(Items listed in a dataset)

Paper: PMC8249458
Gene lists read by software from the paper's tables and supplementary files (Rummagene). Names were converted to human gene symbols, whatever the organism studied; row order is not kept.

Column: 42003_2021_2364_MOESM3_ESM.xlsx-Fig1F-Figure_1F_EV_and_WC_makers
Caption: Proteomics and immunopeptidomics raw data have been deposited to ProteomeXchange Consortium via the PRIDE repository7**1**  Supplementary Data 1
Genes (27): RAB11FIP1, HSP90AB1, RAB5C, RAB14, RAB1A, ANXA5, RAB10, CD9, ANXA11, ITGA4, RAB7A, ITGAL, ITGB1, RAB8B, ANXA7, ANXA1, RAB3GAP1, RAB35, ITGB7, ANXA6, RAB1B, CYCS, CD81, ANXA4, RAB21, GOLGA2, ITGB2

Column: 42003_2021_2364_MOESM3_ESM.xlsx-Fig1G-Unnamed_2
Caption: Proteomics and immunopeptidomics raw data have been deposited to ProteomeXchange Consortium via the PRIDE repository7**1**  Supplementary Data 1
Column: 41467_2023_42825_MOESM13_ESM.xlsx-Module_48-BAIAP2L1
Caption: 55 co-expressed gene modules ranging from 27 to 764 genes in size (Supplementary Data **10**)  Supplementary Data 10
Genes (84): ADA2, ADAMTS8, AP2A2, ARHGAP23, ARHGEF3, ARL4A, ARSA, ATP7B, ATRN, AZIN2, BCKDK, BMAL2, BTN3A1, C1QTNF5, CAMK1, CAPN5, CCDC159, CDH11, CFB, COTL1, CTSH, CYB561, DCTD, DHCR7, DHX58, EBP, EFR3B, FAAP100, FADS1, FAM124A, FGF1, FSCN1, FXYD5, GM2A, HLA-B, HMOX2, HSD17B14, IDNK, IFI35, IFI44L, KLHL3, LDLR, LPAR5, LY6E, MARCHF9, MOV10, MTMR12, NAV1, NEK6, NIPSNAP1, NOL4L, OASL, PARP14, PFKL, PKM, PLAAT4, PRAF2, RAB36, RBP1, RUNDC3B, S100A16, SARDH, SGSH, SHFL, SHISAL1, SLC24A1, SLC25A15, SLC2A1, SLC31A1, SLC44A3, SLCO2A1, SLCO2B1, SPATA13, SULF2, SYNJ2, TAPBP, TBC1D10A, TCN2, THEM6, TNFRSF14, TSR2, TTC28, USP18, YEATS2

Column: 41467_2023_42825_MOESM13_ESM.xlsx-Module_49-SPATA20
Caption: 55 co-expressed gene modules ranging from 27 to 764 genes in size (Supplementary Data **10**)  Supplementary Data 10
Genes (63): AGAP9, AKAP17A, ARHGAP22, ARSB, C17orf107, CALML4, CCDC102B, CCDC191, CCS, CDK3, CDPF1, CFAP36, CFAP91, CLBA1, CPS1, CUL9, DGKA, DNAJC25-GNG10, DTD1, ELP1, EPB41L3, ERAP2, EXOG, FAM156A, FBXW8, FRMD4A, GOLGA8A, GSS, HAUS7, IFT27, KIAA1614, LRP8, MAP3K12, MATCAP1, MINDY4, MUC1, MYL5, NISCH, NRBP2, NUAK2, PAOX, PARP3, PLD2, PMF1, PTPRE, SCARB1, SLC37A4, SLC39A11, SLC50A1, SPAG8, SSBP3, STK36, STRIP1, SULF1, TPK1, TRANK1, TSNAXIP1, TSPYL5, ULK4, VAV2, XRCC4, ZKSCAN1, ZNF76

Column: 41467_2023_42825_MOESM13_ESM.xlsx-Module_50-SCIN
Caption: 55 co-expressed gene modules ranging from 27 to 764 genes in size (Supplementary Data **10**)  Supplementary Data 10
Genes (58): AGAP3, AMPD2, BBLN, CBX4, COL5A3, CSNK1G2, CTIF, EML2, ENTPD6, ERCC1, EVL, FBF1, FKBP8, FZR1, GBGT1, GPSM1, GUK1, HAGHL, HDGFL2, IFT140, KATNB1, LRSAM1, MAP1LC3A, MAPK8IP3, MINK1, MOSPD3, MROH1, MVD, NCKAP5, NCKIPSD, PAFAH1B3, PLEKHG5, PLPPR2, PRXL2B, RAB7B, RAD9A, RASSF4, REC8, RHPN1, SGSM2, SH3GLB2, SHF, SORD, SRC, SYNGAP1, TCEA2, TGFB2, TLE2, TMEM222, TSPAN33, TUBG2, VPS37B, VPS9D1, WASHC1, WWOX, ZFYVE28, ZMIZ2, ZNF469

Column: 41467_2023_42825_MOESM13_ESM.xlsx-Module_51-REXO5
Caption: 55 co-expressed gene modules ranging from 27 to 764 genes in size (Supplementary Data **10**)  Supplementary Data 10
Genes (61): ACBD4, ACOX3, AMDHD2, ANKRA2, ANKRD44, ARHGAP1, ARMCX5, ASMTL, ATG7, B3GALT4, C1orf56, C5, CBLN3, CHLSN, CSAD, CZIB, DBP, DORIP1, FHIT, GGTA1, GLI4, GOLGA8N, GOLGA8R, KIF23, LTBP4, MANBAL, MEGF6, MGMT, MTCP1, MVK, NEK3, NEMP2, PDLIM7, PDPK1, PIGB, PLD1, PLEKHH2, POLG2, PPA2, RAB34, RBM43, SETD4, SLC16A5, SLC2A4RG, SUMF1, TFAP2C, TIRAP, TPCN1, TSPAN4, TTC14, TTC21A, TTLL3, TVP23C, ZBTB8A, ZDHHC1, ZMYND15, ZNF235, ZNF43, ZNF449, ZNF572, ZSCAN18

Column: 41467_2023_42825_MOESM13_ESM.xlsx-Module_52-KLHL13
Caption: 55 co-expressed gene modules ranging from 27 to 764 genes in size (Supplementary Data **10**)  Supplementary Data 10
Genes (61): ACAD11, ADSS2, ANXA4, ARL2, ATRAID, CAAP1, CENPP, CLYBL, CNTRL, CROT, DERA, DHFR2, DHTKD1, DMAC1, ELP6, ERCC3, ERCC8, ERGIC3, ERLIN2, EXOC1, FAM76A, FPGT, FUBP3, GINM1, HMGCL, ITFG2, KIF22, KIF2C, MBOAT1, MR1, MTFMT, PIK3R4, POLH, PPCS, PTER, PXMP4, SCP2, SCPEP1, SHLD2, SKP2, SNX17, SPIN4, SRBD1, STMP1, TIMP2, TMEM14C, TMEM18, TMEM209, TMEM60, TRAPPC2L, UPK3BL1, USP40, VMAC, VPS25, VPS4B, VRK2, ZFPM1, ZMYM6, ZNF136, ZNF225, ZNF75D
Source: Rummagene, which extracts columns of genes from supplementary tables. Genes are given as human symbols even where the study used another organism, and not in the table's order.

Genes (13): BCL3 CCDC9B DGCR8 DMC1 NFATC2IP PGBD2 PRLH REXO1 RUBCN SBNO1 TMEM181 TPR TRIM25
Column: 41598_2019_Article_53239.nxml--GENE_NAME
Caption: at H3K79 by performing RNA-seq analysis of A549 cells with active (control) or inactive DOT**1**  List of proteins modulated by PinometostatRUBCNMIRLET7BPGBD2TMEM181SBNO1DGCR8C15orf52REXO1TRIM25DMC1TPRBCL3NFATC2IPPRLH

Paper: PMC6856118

...

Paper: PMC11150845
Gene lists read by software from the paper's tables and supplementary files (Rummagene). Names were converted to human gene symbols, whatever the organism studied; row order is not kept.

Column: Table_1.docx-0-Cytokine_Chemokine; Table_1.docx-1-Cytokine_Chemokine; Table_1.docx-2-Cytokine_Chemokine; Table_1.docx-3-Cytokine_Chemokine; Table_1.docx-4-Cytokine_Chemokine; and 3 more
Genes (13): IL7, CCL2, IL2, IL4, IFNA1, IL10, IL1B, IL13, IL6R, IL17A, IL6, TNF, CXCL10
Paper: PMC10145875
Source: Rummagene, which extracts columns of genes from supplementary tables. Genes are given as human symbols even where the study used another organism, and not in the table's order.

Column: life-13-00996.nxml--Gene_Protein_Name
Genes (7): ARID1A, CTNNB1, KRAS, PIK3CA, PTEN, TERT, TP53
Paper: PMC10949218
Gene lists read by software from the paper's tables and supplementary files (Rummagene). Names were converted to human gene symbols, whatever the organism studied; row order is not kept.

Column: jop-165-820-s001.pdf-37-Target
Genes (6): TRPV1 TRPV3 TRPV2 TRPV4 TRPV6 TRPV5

● Exercise:
Copy all lines from the entries that contain the word "nxml".

● Answer to this exercise:
Column: 41598_2019_Article_53239.nxml--GENE_NAME
Column: life-13-00996.nxml--Gene_Protein_Name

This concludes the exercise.